Ad businesses have become more jittery about compliance to the General Data Protection Regulation since the U.K. data protection watchdog fired its warning shot to the ad-tech sector at the end of June, according to ad executive sources.
The Information Commissioner’s Office even pulled up the only industry-wide attempt to standardize the media industry’s compliance in its report: the Internet Advertising Bureau Europe and IAB Tech Lab’s Transparency and Consent Framework. But regardless, the trade bodies have spent the last 12 months overhauling the framework to make it more palatable for a wider set of media businesses than the initial version.
“Internally, we’re increasingly worried about the regulator coming down hard in the next six months,” said an executive at a major publisher. Meanwhile, agency legal teams have been particularly pretty strung out over the last few months, according to multiple agency executive sources.
Here’s a primer.
What is TCF 2.0?
It’s a revamped version of the original framework launched in 2016. The purpose of it is to standardize how businesses — publishers and ad tech vendors predominantly, but also agencies — can continue running programmatic advertising on the open exchange in a way that is compliant with GDPR.
Why was it revamped?
Simply put, publishers hated the first version. Given such a large proportion of the IAB Europe’s members are ad tech vendors, the general consensus among publishers was that the first iteration of the framework was too biased toward what would be beneficial for ad tech vendors and no one else. It has been reworked to cater to publishers’ needs, with far fewer loopholes for ad tech vendors to exploit. Google has also committed itself to joining the TCF by the end of next March.
Is that a big deal?
Yes. Without Google, the argument for integrating with the TCF, which is quite resource-intensive, was far thinner given how much of the ad market Google controls. Until now, vendors have had to struggle with interoperability issues by using two different sets of guidelines and rules and how consent signals are transmitted to digital ad supply partners, known as consent strings. There was one set of rules issued by IAB Europe, and the other by Google which has taken a conservative approach to compliance. However, some publishers are nervous that Google’s integration will lead to it somehow dictating terms for them in the future.

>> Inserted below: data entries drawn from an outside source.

123. MAR05018
   (R)-3-hydroxybutanoate [extracellular] + H+ [extracellular] → (R)-3-hydroxybutanoate [cytosol] + H+ [cytosol]
   Genes: SLC16A8 or SLC16A6 or SLC16A7 or SLC16A3 or SLC16A1 or SLC16A4 or SLC16A5
   Evidence: PMID 12739169, 18305372 Closed in the default model.

124. MAR06021
   (R)-3-hydroxybutanoate [cytosol] + pyruvate [extracellular] → (R)-3-hydroxybutanoate [extracellular] + pyruvate [cytosol]
   Genes: SLC16A8 or SLC16A6 or SLC16A7 or SLC16A3 or SLC16A1 or SLC16A4 or SLC16A5
   Evidence: PMID 12739169 Closed in the default model.

125. MAR06036
   (R)-3-hydroxybutanoate [cytosol] + acetate [extracellular] ⇌ (R)-3-hydroxybutanoate [extracellular] + acetate [cytosol]
   Genes: SLC16A8 or SLC16A6 or SLC16A7 or SLC16A3 or SLC16A1 or SLC16A4 or SLC16A5
   Evidence: PMID 12739169

126. MAR06032
   acetate [cytosol] + propanoate [extracellular] → acetate [extracellular] + propanoate [cytosol]
   Genes: SLC16A8 or SLC16A6 or SLC16A7 or SLC16A3 or SLC16A1 or SLC16A4 or SLC16A5
   Evidence: PMID 12739169 Closed in the default model.

127. MAR06033
   acetate [extracellular] + L-lactate [cytosol] → acetate [cytosol] + L-lactate [extracellular]
   Genes: SLC16A8 or SLC16A6 or SLC16A7 or SLC16A3 or SLC16A1 or SLC16A4 or SLC16A5
   Evidence: PMID 12739169 Closed in the default model.

128. MAR06034
   acetate [cytosol] + butyrate [extracellular] ⇌ acetate [extracellular] + butyrate [cytosol]
   Genes: SLC16A8 or SLC16A6 or SLC16A7 or SLC16A3 or SLC16A1 or SLC16A4 or SLC16A5
   Evidence: PMID 12739169

129. MAR06019
   butyrate [cytosol] + pyruvate [extracellular] → butyrate [extracellular] + pyruvate [cytosol]
   Genes: SLC16A8 or SLC16A6 or SLC16A7 or SLC16A3 or SLC16A1 or SLC16A4 or SLC16A5
   Evidence: PMID 12739169 Closed in the default model.

130. MAR00155
   butyrate [extracellular] → butyrate [cytosol]
   Genes: SLC27A6 or FABP3 or SLC27A1 or CD36 or SLC27A3 or FABP2 or FABP1 or FABP7 or FABP5 or SLC27A4 or FABP6 or FABP4 or FABP12 or FABP9 Closed in the default model.

131. MAR06039
   butyrate [cytosol] + formate [extracellular] → butyrate [extracellular] + formate [cytosol]
   Genes: SLC16A8 or SLC16A6 or SLC16A7 or SLC16A3 or SLC16A1 or SLC16A4 or SLC16A5
   Evidence: PMID 12739169 Closed in the default model.

132. MAR06027
   AKG [cytosol] + butyrate [extracellular] → AKG [extracellular] + butyrate [cytosol]
   Genes: SLC16A8 or SLC16A6 or SLC16A7 or SLC16A3 or SLC16A1 or SLC16A4 or SLC16A5
   Evidence: PMID 12739169 Closed in the default model.

133. MAR05992
   AKG [extracellular] + 3 Na+ [extracellular] → AKG [cytosol] + 3 Na+ [cytosol]
   Genes: SLC13A3
   Evidence: PMID 12739168, 12915942 Closed in the default model.

134. MAR06023
   AKG [cytosol] + formate [extracellular] → AKG [extracellular] + formate [cytosol]
   Genes: SLC16A8 or SLC16A6 or SLC16A7 or SLC16A3 or SLC16A1 or SLC16A4 or SLC16A5
   Evidence: PMID 12739169 Closed in the default model.

135. MAR06029
   (R)-3-hydroxybutanoate [cytosol] + AKG [extracellular] → (R)-3-hydroxybutanoate [extracellular] + AKG [cytosol]
   Genes: SLC16A8 or SLC16A6 or SLC16A7 or SLC16A3 or SLC16A1 or SLC16A4 or SLC16A5
   Evidence: PMID 12739169 Closed in the default model.

136. MAR06024
   AKG [cytosol] + propanoate [extracellular] → AKG [extracellular] + propanoate [cytosol]
   Genes: SLC16A8 or SLC16A6 or SLC16A7 or SLC16A3 or SLC16A1 or SLC16A4 or SLC16A5
   Evidence: PMID 12739169 Closed in the default model.

137. MAR06030
   2-hydroxybutyrate [cytosol] + AKG [extracellular] → 2-hydroxybutyrate [extracellular] + AKG [cytosol]
   Genes: SLC16A8 or SLC16A6 or SLC16A7 or SLC16A3 or SLC16A1 or SLC16A4 or SLC16A5
   Evidence: PMID 12739169 Closed in the default model.

138. MAR08075
   2-hydroxybutyrate [extracellular] + H+ [extracellular] → 2-hydroxybutyrate [cytosol] + H+ [cytosol]
   Genes: SLC16A7 or SLC16A3 or SLC16A1

139. MAR06006
   2-hydroxybutyrate [cytosol] + acetoacetate [extracellular] → 2-hydroxybutyrate [extracellular] + acetoacetate [cytosol]
   Genes: SLC16A8 or SLC16A6 or SLC16A7 or SLC16A3 or SLC16A1 or SLC16A4 or SLC16A5
   Evidence: PMID 12739169 Closed in the default model.

140. MAR06000
   acetoacetate [cytosol] + pyruvate [extracellular] → acetoacetate [extracellular] + pyruvate [cytosol]
   Genes: SLC16A8 or SLC16A6 or SLC16A7 or SLC16A3 or SLC16A1 or SLC16A4 or SLC16A5
   Evidence: PMID 12739169 Closed in the default model.

141. MAR04976
   acetoacetate [extracellular] + H+ [extracellular] → acetoacetate [cytosol] + H+ [cytosol]
   Genes: SLC16A8 or SLC16A6 or SLC16A7 or SLC16A3 or SLC16A1 or SLC16A4 or SLC16A5
   Evidence: PMID 12107270, 12739169, 12829793, 17173541, 17245649, 18305372, 18375207, 8476015, 8557697, 9786900 Closed in the default model.

142. MAR06002
   acetoacetate [cytosol] + formate [extracellular] → acetoacetate [extracellular] + formate [cytosol]
   Genes: SLC16A8 or SLC16A6 or SLC16A7 or SLC16A3 or SLC16A1 or SLC16A4 or SLC16A5
   Evidence: PMID 12739169 Closed in the default model.

143. MAR06003
   acetoacetate [cytosol] + propanoate [extracellular] ⇌ acetoacetate [extracellular] + propanoate [cytosol]
   Genes: SLC16A8 or SLC16A6 or SLC16A7 or SLC16A3 or SLC16A1 or SLC16A4 or SLC16A5
   Evidence: PMID 12739169

144. MAR06004
   acetoacetate [extracellular] + L-lactate [cytosol] → acetoacetate [cytosol] + L-lactate [extracellular]
   Genes: SLC16A8 or SLC16A6 or SLC16A7 or SLC16A3 or SLC16A1 or SLC16A4 or SLC16A5
   Evidence: PMID 12739169 Closed in the default model.

145. MAR06005
   acetoacetate [cytosol] + retinoate [extracellular] → acetoacetate [extracellular] + retinoate [cytosol]
   Genes: SLC16A8 or SLC16A6 or SLC16A7 or SLC16A3 or SLC16A1 or SLC16A4 or SLC16A5
   Evidence: PMID 12739169 Closed in the default model.

146. MAR06025
   acetoacetate [extracellular] + AKG [cytosol] → acetoacetate [cytosol] + AKG [extracellular]
   Genes: SLC16A8 or SLC16A6 or SLC16A7 or SLC16A3 or SLC16A1 or SLC16A4 or SLC16A5
   Evidence: PMID 12739169 Closed in the default model.

147. MAR06046
   acetoacetate [cytosol] + butyrate [extracellular] → acetoacetate [extracellular] + butyrate [cytosol]
   Genes: SLC16A8 or SLC16A6 or SLC16A7 or SLC16A3 or SLC16A1 or SLC16A4 or SLC16A5
   Evidence: PMID 12739169 Closed in the default model.

148. MAR06047
   (R)-3-hydroxybutanoate [cytosol] + acetoacetate [extracellular] → (R)-3-hydroxybutanoate [extracellular] + acetoacetate [cytosol]
   Genes: SLC16A8 or SLC16A6 or SLC16A7 or SLC16A3 or SLC16A1 or SLC16A4 or SLC16A5
   Evidence: PMID 12739169 Closed in the default model.

149. MAR04977
   acetoacetate [cytosol] + H+ [cytosol] → acetoacetate [mitochondria] + H+ [mitochondria]
   Genes: SLC16A1
   Evidence: PMID 12739169, 18305372

150. MAR05426
   acetoacetate [cytosol] + pyruvate [mitochondria] → acetoacetate [mitochondria] + pyruvate [cytosol] Closed in the default model.

151. MAR06020
   pyruvate [cytosol] + retinoate [extracellular] → pyruvate [extracellular] + retinoate [cytosol]
   Genes: SLC16A8 or SLC16A6 or SLC16A7 or SLC16A3 or SLC16A1 or SLC16A4 or SLC16A5
   Evidence: PMID 12739169 Closed in the default model.

152. MAR04928
   H+ [extracellular] + pyruvate [extracellular] → H+ [cytosol] + pyruvate [cytosol]
   Genes: SLC16A8 or SLC16A6 or SLC16A7 or SLC16A3 or SLC16A1 or SLC16A4 or SLC16A5
   Evidence: PMID 12739169, 18305372 Closed in the default model.

153. MAR04926
   H+ [cytosol] + pyruvate [cytosol] → H+ [mitochondria] + pyruvate [mitochondria]
   Genes: MPC1 or MPC2 or MPC1L
   Evidence: PMID 12739169, 18305372 Closed in the default model.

So people like this version?
Yes and no. Views on it are mixed, though there is general recognition that it is far better than the original version, while most also accept there isn’t much of an alternative given it’s the only industry-wide attempt at a standard. It’s just that many publishers and agency executives — not to mention privacy activists — question whether the TCF can actually protect anyone. A core reason being that these are guidelines that companies are told to adhere to. But there is no actual policing. The ICO will end up doing that where feasible. That means, even if the TCF states that ad tech vendors can’t misuse data such as personally sensitive information within programmatic bid requests, without explicit consent from that user they have no way to enforce it or oversee it.

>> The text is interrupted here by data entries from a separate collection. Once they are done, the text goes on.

# Cardiolipin Biosynthesis CL(12:0/13:0/16:0/23:0) (SMP0263934)

Organism: Mus musculus
Category: Metabolite Pathway / Metabolic

## Description
Cardiolipin (CL) is an important component of the inner mitochondrial membrane where it constitutes about 20% of the total lipid composition. It is essential for the optimal function of numerous enzymes that are involved in mitochondrial energy metabolism (Wikipedia). Cardiolipin biosynthesis occurs mainly in the mitochondria, but there also exists an alternative synthesis route for CDP-diacylglycerol that takes place in the endoplasmic reticulum. This second route may supplement this pathway. All membrane-localized enzymes are coloured dark green in the image. First, dihydroxyacetone phosphate (or glycerone phosphate) from glycolysis is used by the cytosolic enzyme glycerol-3-phosphate dehydrogenase [NAD(+)] to synthesize sn-glycerol 3-phosphate. Second, the mitochondrial outer membrane enzyme glycerol-3-phosphate acyltransferase esterifies an acyl-group to the sn-1 position of sn-glycerol 3-phosphate to form 1-acyl-sn-glycerol 3-phosphate (lysophosphatidic acid or LPA). Third, the enzyme 1-acyl-sn-glycerol-3-phosphate acyltransferase converts LPA into phosphatidic acid (PA or 1,2-diacyl-sn-glycerol 3-phosphate) by esterifying an acyl-group to the sn-2 position of the glycerol backbone. PA is then transferred to the inner mitochondrial membrane to continue cardiolipin synthesis. Fourth, magnesium-dependent phosphatidate cytidylyltransferase catalyzes the conversion of PA into CDP-diacylglycerol. Fifth, CDP-diacylglycerol--glycerol-3-phosphate 3-phosphatidyltransferase synthesizes phosphatidylglycerophosphate (PGP). Sixth, phosphatidylglycerophosphatase and protein-tyrosine phosphatase dephosphorylates PGP to form phosphatidylglycerol (PG). Last, cardiolipin synthase catalyzes the synthesis of cardiolipin by transferring a phosphatidyl group from a second CDP-diacylglycerol to PG. It requires a divalent metal cation cofactor.

## References
PMID 3027100, PMID 3755721, PMID 3015943, PMID 1721057, PMID 16682971, PMID 16141072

Is it even possible to police?
Given the hundreds upon hundreds of ad tech vendors in the digital ad supply chain, it is surely impossible to police data leakage in any meaningful way. Many in the industry believe the IAB is wrong to assert that the TCF can solve everyone’s GDPR headaches, but also that it helps protect the current ad tech status quo, rather than encourage the rooting out of bad practices that have dogged the industry for years. Naturally, the IAB’s position is that the TCF will at least get everyone on the same page as to what compliance can look like.

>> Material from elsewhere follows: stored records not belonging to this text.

- ATP [cytosol] + H2O [cytosol] + Xylotriose [extracellular space] => ADP [cytosol] + H+ [cytosol] + Phosphate [cytosol] + Xylotriose [cytosol]. Xylotriose ABC transport, no gene assigned.
- ATP [cytosol] + H2O [cytosol] + Xylan (4 backbone units, 1 glcur side chain) [extracellular space] => ADP [cytosol] + H+ [cytosol] + Phosphate [cytosol] + Xylan (4 backbone units, 1 glcur side chain) [cytosol]. Oligo-xylan ABC transport, no gene assigned.
- ATP [cytosol] + H2O [cytosol] + Xylobiose [extracellular space] => ADP [cytosol] + H+ [cytosol] + Phosphate [cytosol] + Xylobiose [cytosol]. Xylobiose ABC transport, no gene assigned.
- ATP [cytosol] + H2O [cytosol] + D-Xylose [extracellular space] => ADP [cytosol] + H+ [cytosol] + Phosphate [cytosol] + D-Xylose [cytosol]. D-xylose transport via ABC system, encoded by k141_46_194.
- H+ [extracellular space] + D-Xylose [extracellular space] => H+ [cytosol] + D-Xylose [cytosol]. D-xylose transport in via proton symport, encoded by k141_34_19 or k141_39_205.
- Folate [extracellular space] => Folate [cytosol]. Facilitated diffusion, no gene assigned.
- R Acetoin [extracellular space] + ATP [cytosol] + H2O [cytosol] => R Acetoin [cytosol] + ADP [cytosol] + H+ [cytosol] + Phosphate [cytosol]. Acetoin transport via ABC system, encoded by k141_46_8 or (k141_14_85 and k141_39_88 and k141_46_8).
- R Acetoin [cytosol] + ATP [cytosol] + H2O [cytosol] => R Acetoin [extracellular space] + ADP [cytosol] + H+ [cytosol] + Phosphate [cytosol]. Acetoin efflux  via ABC system, encoded by k141_14_85 and k141_39_88 and k141_46_8.
- Co2+ [cytosol] <=> Co2+ [extracellular space]. Cobalt (Co+2) transport via diffusion (extracellular to cytoplasm), encoded by k141_46_34 or k141_46_455.
- ATP [cytosol] + Co2+ [extracellular space] + H2O [cytosol] => ADP [cytosol] + Co2+ [cytosol] + H+ [cytosol] + Phosphate [cytosol]. Cobalt transport via ABC system, encoded by k141_58_180.
- ATP [cytosol] + Copper [extracellular space] + H2O [cytosol] => ADP [cytosol] + Copper [cytosol] + H+ [cytosol] + Phosphate [cytosol]. Copper transport via ABC system (EC 3.6.3.4), encoded by k141_39_198.
- ATP [cytosol] + Copper [cytosol] + H2O [cytosol] => ADP [cytosol] + Copper [extracellular space] + H+ [cytosol] + Phosphate [cytosol]. Copper export via ATPase (EC 3.6.3.4), encoded by k141_39_198 or k141_39_93 or (k141_39_198 and k141_39_93).
- ATP [cytosol] + H2O [cytosol] + Manganese [extracellular space] => ADP [cytosol] + H+ [cytosol] + Manganese [cytosol] + Phosphate [cytosol]. Manganese transport via ABC system (EC 3.6.3.35), encoded by k141_58_23 or k141_62_12 or (k141_36_79 and k141_58_83) or (k141_36_78 and k141_36_79 and k141_58_83).
- 2 H+ [extracellular space] + Manganese [cytosol] => 2 H+ [cytosol] + Manganese [extracellular space]. Mn2t, encoded by k141_62_79.
- H+ [extracellular space] + Manganese [extracellular space] => H+ [cytosol] + Manganese [cytosol]. Manganese transport in via proton symport, encoded by k141_62_79.
- ATP [cytosol] + H2O [cytosol] + Molybdate [extracellular space] => ADP [cytosol] + H+ [cytosol] + Molybdate [cytosol] + Phosphate [cytosol]. Molybdate transport via ABC system (EC 3.6.3.29), encoded by k141_14_135 or k141_46_226 or k141_62_72.
- ATP [cytosol] + H2O [cytosol] + Molybdate [cytosol] => ADP [cytosol] + H+ [cytosol] + Molybdate [extracellular space] + Phosphate [cytosol]. T06232b (EC 3.6.3.29), encoded by k141_62_72.
- ATP [cytosol] + H2O [cytosol] + Nickel [extracellular space] => ADP [cytosol] + H+ [cytosol] + Nickel [cytosol] + Phosphate [cytosol]. Nickel transport via ABC system (EC 3.6.3.24), encoded by k141_14_83.
- Nickel [cytosol] <=> Nickel [extracellular space]. Nickel transport in/out via permease(noH+), encoded by k141_46_34.
- H+ [extracellular space] + Potassium [extracellular space] + Zinc [cytosol] => H+ [cytosol] + Potassium [cytosol] + Zinc [extracellular space]. Zinc transport out via antiport, encoded by k141_39_34.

So what will the TCF be a success?
The jury is out on that. For starters, its take-up will depend on Google. There isn’t likely to be a stampede of additional publishers or vendors and agencies integrating with it until Google has done so. Multiple ad tech and publisher executive sources have admitted as much. The fact a good proportion aren’t even fully integrated with the first version, given the technical resource it takes to do so, it won’t be clear whether the TCF will be a rip-roaring success for some time. Perhaps even more importantly, the ICO hasn’t yet blessed the new version, and it’s unclear whether it will. The regulator recently criticized the first version, so there will be a lot of interest around whether it publishes a direct response to the second version and deems the new additions to the framework GDPR-compliant.